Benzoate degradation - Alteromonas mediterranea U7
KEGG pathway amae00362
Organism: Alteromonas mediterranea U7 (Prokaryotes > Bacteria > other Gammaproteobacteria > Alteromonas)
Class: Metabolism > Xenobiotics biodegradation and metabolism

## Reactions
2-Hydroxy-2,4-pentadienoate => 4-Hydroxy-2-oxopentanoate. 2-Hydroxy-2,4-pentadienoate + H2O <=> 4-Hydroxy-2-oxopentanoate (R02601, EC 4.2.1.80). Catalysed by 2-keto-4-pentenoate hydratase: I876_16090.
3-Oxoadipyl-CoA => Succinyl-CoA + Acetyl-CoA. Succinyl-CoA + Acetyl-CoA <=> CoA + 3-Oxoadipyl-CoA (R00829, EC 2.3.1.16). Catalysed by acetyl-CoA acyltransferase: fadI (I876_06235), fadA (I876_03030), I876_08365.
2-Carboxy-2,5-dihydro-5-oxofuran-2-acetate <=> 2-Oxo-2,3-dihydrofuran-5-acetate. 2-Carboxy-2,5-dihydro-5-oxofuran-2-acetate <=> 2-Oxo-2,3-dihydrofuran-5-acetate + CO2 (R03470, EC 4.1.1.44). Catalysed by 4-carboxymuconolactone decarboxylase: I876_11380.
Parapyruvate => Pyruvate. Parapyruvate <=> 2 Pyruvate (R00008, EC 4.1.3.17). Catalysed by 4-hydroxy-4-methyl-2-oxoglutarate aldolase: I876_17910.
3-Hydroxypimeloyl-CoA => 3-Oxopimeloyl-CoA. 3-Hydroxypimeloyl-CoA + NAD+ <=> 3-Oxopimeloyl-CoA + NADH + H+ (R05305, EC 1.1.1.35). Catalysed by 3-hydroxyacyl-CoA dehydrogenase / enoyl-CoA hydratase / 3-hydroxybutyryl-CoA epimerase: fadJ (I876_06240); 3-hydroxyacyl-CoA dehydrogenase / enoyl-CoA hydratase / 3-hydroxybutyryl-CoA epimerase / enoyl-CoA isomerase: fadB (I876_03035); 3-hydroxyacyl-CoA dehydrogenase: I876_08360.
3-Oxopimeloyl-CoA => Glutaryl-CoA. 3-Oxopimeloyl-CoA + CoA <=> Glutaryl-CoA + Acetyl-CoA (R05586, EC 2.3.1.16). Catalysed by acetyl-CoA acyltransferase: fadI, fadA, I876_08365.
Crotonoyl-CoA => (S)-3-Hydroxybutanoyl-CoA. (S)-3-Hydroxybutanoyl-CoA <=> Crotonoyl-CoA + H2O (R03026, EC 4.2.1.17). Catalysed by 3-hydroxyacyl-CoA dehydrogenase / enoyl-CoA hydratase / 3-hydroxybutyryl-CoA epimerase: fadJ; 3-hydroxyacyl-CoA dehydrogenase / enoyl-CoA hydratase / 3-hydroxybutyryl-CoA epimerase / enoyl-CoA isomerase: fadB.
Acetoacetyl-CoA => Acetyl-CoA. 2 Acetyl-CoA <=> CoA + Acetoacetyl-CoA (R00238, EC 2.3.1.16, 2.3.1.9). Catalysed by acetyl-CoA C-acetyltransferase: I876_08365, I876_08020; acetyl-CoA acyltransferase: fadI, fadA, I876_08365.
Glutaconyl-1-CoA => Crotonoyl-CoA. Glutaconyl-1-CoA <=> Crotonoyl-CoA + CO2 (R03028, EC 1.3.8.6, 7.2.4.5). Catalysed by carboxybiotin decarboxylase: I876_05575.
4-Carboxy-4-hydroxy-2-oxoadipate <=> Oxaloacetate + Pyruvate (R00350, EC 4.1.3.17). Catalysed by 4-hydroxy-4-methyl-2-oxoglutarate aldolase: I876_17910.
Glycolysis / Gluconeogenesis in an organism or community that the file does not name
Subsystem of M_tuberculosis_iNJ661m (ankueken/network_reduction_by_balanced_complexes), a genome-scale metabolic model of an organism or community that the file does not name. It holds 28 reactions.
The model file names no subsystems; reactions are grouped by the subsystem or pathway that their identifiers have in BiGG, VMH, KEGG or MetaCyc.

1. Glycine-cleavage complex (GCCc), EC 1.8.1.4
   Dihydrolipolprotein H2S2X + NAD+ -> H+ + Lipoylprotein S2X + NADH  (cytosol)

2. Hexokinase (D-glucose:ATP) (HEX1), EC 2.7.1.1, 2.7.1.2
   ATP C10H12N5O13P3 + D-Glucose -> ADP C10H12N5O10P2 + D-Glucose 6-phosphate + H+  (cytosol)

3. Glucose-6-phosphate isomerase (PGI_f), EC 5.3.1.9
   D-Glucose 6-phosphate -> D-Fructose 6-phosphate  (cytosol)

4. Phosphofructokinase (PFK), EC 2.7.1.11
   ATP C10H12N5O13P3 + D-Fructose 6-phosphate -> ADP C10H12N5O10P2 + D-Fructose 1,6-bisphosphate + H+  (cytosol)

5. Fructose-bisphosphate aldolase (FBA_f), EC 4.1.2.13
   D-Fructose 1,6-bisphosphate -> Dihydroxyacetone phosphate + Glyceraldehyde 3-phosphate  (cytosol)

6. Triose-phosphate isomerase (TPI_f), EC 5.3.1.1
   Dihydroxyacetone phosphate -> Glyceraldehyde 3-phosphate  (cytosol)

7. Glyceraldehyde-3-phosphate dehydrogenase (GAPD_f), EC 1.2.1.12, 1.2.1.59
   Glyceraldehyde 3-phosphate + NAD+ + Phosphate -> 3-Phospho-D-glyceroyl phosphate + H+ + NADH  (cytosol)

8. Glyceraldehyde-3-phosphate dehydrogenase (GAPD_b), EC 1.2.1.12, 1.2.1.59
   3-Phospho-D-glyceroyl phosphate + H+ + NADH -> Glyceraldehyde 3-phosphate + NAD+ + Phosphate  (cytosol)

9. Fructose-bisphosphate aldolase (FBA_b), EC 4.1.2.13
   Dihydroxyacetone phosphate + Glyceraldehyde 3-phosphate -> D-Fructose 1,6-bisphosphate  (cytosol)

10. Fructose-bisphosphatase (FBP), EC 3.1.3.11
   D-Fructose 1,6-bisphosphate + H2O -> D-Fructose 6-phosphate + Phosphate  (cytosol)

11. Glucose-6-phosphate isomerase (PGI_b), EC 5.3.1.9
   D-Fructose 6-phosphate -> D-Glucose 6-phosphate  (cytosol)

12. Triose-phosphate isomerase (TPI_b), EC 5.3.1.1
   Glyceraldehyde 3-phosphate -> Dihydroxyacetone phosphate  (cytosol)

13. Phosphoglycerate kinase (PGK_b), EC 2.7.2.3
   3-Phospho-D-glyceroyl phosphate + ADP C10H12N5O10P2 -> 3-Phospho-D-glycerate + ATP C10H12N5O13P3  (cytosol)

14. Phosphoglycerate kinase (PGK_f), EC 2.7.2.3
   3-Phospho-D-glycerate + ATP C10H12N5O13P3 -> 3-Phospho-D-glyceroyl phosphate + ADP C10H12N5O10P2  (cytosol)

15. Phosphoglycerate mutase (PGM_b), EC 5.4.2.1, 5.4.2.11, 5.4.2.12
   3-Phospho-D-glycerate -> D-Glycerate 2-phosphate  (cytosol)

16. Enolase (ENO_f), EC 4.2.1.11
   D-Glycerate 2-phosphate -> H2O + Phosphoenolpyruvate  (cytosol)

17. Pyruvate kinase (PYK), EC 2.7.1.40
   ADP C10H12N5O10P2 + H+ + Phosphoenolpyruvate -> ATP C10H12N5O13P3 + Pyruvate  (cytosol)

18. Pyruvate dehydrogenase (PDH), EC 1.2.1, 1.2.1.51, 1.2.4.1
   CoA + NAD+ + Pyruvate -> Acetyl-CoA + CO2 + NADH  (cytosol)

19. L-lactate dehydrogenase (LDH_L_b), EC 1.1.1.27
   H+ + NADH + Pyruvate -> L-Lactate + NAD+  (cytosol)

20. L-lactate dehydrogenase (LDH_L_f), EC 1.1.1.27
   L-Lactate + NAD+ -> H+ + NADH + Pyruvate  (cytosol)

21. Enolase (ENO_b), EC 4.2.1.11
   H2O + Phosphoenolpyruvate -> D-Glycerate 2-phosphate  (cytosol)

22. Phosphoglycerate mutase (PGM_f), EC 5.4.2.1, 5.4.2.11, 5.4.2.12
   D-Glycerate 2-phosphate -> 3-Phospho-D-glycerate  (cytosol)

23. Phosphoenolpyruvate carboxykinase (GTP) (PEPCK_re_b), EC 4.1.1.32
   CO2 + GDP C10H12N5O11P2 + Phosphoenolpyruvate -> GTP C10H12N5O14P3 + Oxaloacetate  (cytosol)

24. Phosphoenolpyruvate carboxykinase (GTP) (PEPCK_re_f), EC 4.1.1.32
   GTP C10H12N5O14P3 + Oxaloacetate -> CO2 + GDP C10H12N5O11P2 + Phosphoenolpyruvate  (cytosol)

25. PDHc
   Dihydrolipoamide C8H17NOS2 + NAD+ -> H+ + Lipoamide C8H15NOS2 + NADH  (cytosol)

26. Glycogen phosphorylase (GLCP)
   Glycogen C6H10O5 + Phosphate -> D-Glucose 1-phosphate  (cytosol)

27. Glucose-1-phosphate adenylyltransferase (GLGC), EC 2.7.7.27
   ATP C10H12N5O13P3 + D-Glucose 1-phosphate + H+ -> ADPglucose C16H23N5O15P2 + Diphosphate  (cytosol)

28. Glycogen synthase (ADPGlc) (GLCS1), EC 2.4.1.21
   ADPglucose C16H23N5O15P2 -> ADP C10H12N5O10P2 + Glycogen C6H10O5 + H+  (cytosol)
********************
◆ **To do**
Taking the entries above, write out exactly the lines starting with the line containing "D-Glucose 6-phosphate ->" and going on through the line containing "Dihydroxyacetone phosphate ->", both included, and nothing else.

◆ **Finished task**
   D-Glucose 6-phosphate -> D-Fructose 6-phosphate  (cytosol)

4. Phosphofructokinase (PFK), EC 2.7.1.11
   ATP C10H12N5O13P3 + D-Fructose 6-phosphate -> ADP C10H12N5O10P2 + D-Fructose 1,6-bisphosphate + H+  (cytosol)

5. Fructose-bisphosphate aldolase (FBA_f), EC 4.1.2.13
   D-Fructose 1,6-bisphosphate -> Dihydroxyacetone phosphate + Glyceraldehyde 3-phosphate  (cytosol)

6. Triose-phosphate isomerase (TPI_f), EC 5.3.1.1
   Dihydroxyacetone phosphate -> Glyceraldehyde 3-phosphate  (cytosol)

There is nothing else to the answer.